## [Task objective]
Which lines of the data include the string "this"? List them all.

## [Records for the exercise]

*** Begin section ***

Glyoxylate and dicarboxylate metabolism - Pseudomonas sp. StFLB209
KEGG pathway pses00630
Organism: Pseudomonas sp. StFLB209 (Prokaryotes > Bacteria > other Gammaproteobacteria > Pseudomonas)
Class: Metabolism > Carbohydrate metabolism

Glyoxylate cycle (module M00012, partly present):
Step 1: Acetyl-CoA + Oxaloacetate <=> Citrate. Citrate + CoA <=> Acetyl-CoA + H2O + Oxaloacetate (R00351, EC 2.3.3.1, 2.3.3.5). Catalysed by citrate synthase: gltA (PSCI_3832); 2-methylcitrate synthase: PSCI_4834.
Step 2: Citrate <=> cis-Aconitate. Citrate <=> cis-Aconitate + H2O (R01325, EC 4.2.1.3). Catalysed by aconitate hydratase: acnA (PSCI_3669); aconitate hydratase 2 / 2-methylisocitrate dehydratase: PSCI_5519.
Step 3: cis-Aconitate <=> Isocitrate. Isocitrate <=> cis-Aconitate + H2O (R01900, EC 4.2.1.3). Catalysed by aconitate hydratase: acnA; aconitate hydratase 2 / 2-methylisocitrate dehydratase: PSCI_5519.
Step 4: Isocitrate => Glyoxylate. Isocitrate <=> Succinate + Glyoxylate (R00479, EC 4.1.3.1). Catalysed by isocitrate/methylisocitrate lyase: PSCI_5422.
Step 5: Acetyl-CoA + Glyoxylate <=> (S)-Malate. (S)-Malate + CoA <=> Acetyl-CoA + H2O + Glyoxylate (R00472, EC 2.3.3.9). Catalysed by malate synthase: PSCI_1301, PSCI_3579.
Step 6: (S)-Malate <=> Oxaloacetate. Reaction R00342. No gene of this genome is placed on this step.

Further reactions:
* Acetyl-CoA => Acetoacetyl-CoA. 2 Acetyl-CoA <=> CoA + Acetoacetyl-CoA (R00238, EC 2.3.1.9). Catalysed by acetyl-CoA C-acetyltransferase: PSCI_1095, PSCI_1266, PSCI_1560, PSCI_4285.
* (R)-3-Hydroxybutanoyl-CoA => Crotonoyl-CoA. (R)-3-Hydroxybutanoyl-CoA <=> Crotonoyl-CoA + H2O (R03027, EC 4.2.1.55). Catalysed by 3-hydroxybutyryl-CoA dehydratase: PSCI_3093.
* Propanoyl-CoA => (S)-Methylmalonyl-CoA. ATP + Propanoyl-CoA + HCO3- <=> ADP + Orthophosphate + (S)-Methylmalonyl-CoA (R01859, EC 6.4.1.3). Catalysed by acetyl-CoA/propionyl-CoA/long-chain acyl-CoA carboxylase, biotin carboxylase, biotin carboxyl carrier protein: PSCI_2274.
* 2-Phosphoglycolate => Glycolate. 2-Phosphoglycolate + H2O <=> Glycolate + Orthophosphate (R01334, EC 3.1.3.18). Catalysed by phosphoglycolate phosphatase: PSCI_0002, PSCI_1224, PSCI_1667.
* Hydrogen peroxide => Oxygen. 2 Hydrogen peroxide <=> Oxygen + 2 H2O (R00009, EC 1.11.1.6). Catalysed by catalase: katA (PSCI_1164), katE (PSCI_1646).
* Glyoxylate + L-Glutamate => 2-Oxoglutarate + Glycine. Glycine + 2-Oxoglutarate <=> Glyoxylate + L-Glutamate (R00372, EC 2.6.1.-). Catalysed by 2-aminoadipate transaminase: PSCI_3685.
* Glyoxylate => Glycine. L-Alanine + Glyoxylate <=> Pyruvate + Glycine (R00369, EC 2.6.1.-). Catalysed by 2-aminoadipate transaminase: PSCI_3685.
* Glycine => L-Serine. 5,10-Methylenetetrahydrofolate + Glycine + H2O <=> Tetrahydrofolate + L-Serine (R00945, EC 2.1.2.1). Catalysed by glycine hydroxymethyltransferase: glyA (PSCI_1044), PSCI_1318, PSCI_4491.
* Hydroxypyruvate => D-Glycerate. D-Glycerate + NAD+ <=> Hydroxypyruvate + NADH + H+ (R01388, EC 1.1.1.29, 1.1.1.81). Catalysed by glycerate dehydrogenase: hprA (PSCI_0789), PSCI_0907; glyoxylate/hydroxypyruvate/2-ketogluconate reductase: PSCI_0743.
* Hydroxypyruvate => D-Glycerate. D-Glycerate + NADP+ <=> Hydroxypyruvate + NADPH + H+ (R01392, EC 1.1.1.79, 1.1.1.81). Catalysed by glyoxylate/hydroxypyruvate/2-ketogluconate reductase: PSCI_0743.
* Glycine => Ammonia. Glycine + Tetrahydrofolate + NAD+ <=> 5,10-Methylenetetrahydrofolate + Ammonia + CO2 + NADH + H+ (R01221, EC 1.4.1.27). Catalysed by glycine cleavage system P protein (glycine dehydrogenase): PSCI_0691; dihydrolipoyl dehydrogenase: PSCI_3839; glycine cleavage system T protein (aminomethyltransferase): PSCI_0692, gcvT (PSCI_1437); glycine cleavage system H protein: PSCI_0690, PSCI_1436.
* Glycolaldehyde <=> Glycolate. Glycolaldehyde + NAD+ + H2O <=> Glycolate + NADH + H+ (R01333, EC 1.2.1.21). Catalysed by lactaldehyde dehydrogenase / glycolaldehyde dehydrogenase: PSCI_4565.
* Glycolate <=> Glyoxylate. Glycolate + NADP+ <=> Glyoxylate + NADPH + H+ (R00465, EC 1.1.1.79). Catalysed by glyoxylate/hydroxypyruvate/2-ketogluconate reductase: PSCI_0743.
* Glycolate <=> Glyoxylate. Glycolate + NAD+ <=> Glyoxylate + NADH + H+ (R00717, EC 1.1.1.29). Catalysed by glycerate dehydrogenase: hprA, PSCI_0907.
* L-Glutamate => L-Glutamine. ATP + L-Glutamate + Ammonia <=> ADP + Orthophosphate + L-Glutamine (R00253, EC 6.3.1.2). Catalysed by glutamine synthetase: PSCI_2042, PSCI_2043, PSCI_2157, PSCI_2654, PSCI_3433, PSCI_4790.
* Hydroxypyruvate <=> 2-Hydroxy-3-oxopropanoate (R01394, EC 5.3.1.22). Catalysed by hydroxypyruvate isomerase: PSCI_5141.
* D-Glycerate => 2-Phospho-D-glycerate. D-Glycerate + ATP <=> 2-Phospho-D-glycerate + ADP (R08572, EC 2.7.1.165). Catalysed by glycerate 2-kinase: PSCI_5211.
* Acetate => Acetyl-CoA. ATP + Acetate + CoA <=> AMP + Diphosphate + Acetyl-CoA (R00235, EC 6.2.1.1). Catalysed by acetyl-CoA synthetase: acsA2 (PSCI_0173), acs_2 (PSCI_0985).
* (R,R)-Tartaric acid <=> Oxaloacetate. (R,R)-Tartaric acid <=> Oxaloacetate + H2O (R00339, EC 4.2.1.32). Catalysed by L(+)-tartrate dehydratase alpha subunit: PSCI_1373; L(+)-tartrate dehydratase beta subunit: PSCI_1372.
* 4-Hydroxy-2-oxoglutarate <=> Pyruvate + Glyoxylate (R00470, EC 4.1.3.42). Catalysed by 2-dehydro-3-deoxyphosphogluconate aldolase / (4S)-4-hydroxy-2-oxoglutarate aldolase: PSCI_0669.
* N-Formylderivatives => Formate. 10-Formyltetrahydrofolate + H2O <=> Formate + Tetrahydrofolate (R00944, EC 3.5.1.10). Catalysed by formyltetrahydrofolate deformylase: purU (PSCI_1313), purU (PSCI_2940), purU (PSCI_4494), PSCI_4792.
* N-Formylderivatives => Formate. L-Formylkynurenine + H2O <=> Formate + L-Kynurenine (R01959, EC 3.5.1.9). Catalysed by arylformamidase: kynB (PSCI_0278).
* meso-Tartaric acid <=> 2-Hydroxy-3-oxosuccinate. meso-Tartaric acid + NAD+ <=> 2-Hydroxy-3-oxosuccinate + NADH + H+ (R02545, EC 1.1.1.93). Catalysed by tartrate dehydrogenase/decarboxylase / D-malate dehydrogenase: PSCI_3340, PSCI_4907.
* (R,R)-Tartaric acid <=> 2-Hydroxy-3-oxosuccinate. (R,R)-Tartaric acid + NAD+ <=> 2-Hydroxy-3-oxosuccinate + NADH + H+ (R06180, EC 1.1.1.93). Catalysed by tartrate dehydrogenase/decarboxylase / D-malate dehydrogenase: PSCI_3340, PSCI_4907.

Compounds on the map:
Oxygen; CO2; Ammonia; Pyruvate; Acetyl-CoA; L-Glutamate; 2-Oxoglutarate; Hydrogen peroxide; Acetate; Oxaloacetate; Glycine; Succinate; Glyoxylate; L-Aspartate; Formate; L-Glutamine; L-Serine; Succinyl-CoA; Propanoyl-CoA; Glycerone phosphate; Butanoyl-CoA; (S)-Malate; Citrate; Glycolate; Hydroxypyruvate; 3-Phospho-D-glycerate; Oxalate; D-Glycerate; Glycolaldehyde; Isocitrate; Oxalyl-CoA; Acetoacetyl-CoA; cis-Aconitate; meso-Tartaric acid; 2-Phospho-D-glycerate; (S)-Methylmalonyl-CoA; Formyl-CoA; Crotonoyl-CoA; Pentanoyl-CoA; (R,R)-Tartaric acid; Dihydroxyfumarate; 2-Phosphoglycolate; 4-Hydroxy-2-oxoglutarate; 2-Hydroxy-3-oxopropanoate; D-Ribulose 1,5-bisphosphate; (R)-Methylmalonyl-CoA; Ethylene glycol; Mesaconate; 3-Ethylmalate; 3-Oxalomalate; 3-Propylmalate; Formyl phosphate; 2-Hydroxy-3-oxoadipate; 2-Hydroxy-3-oxosuccinate; trans-2,3-Epoxysuccinate; (R)-3-Hydroxybutanoyl-CoA; L-threo-3-Methylaspartate; L-Malyl-CoA; Iminoaspartate; L-erythro-3-Methylmalyl-CoA; 2-Methylfumaryl-CoA; N-Formylderivatives; (2S)-Ethylmalonyl-CoA; (2S)-Methylsuccinyl-CoA; D-erythro-3-Hydroxyaspartate; (2R)-Ethylmalonyl-CoA; D-Ribulose 1-phosphate

Modules complete in this genome:
* Glycine cleavage system (M00621)

Related pathways:
* Glycolysis / Gluconeogenesis; Citrate cycle (TCA cycle); Pentose phosphate pathway; Ascorbate and aldarate metabolism; Fatty acid degradation; Purine metabolism; Alanine, aspartate and glutamate metabolism; Glycine, serine and threonine metabolism; Cysteine and methionine metabolism; Pyruvate metabolism; Carbon fixation by Calvin cycle; Vitamin B6 metabolism; Nitrogen metabolism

*** End section ***

## [Task response]
Step 6: (S)-Malate <=> Oxaloacetate. Reaction R00342. No gene of this genome is placed on this step.
Modules complete in this genome:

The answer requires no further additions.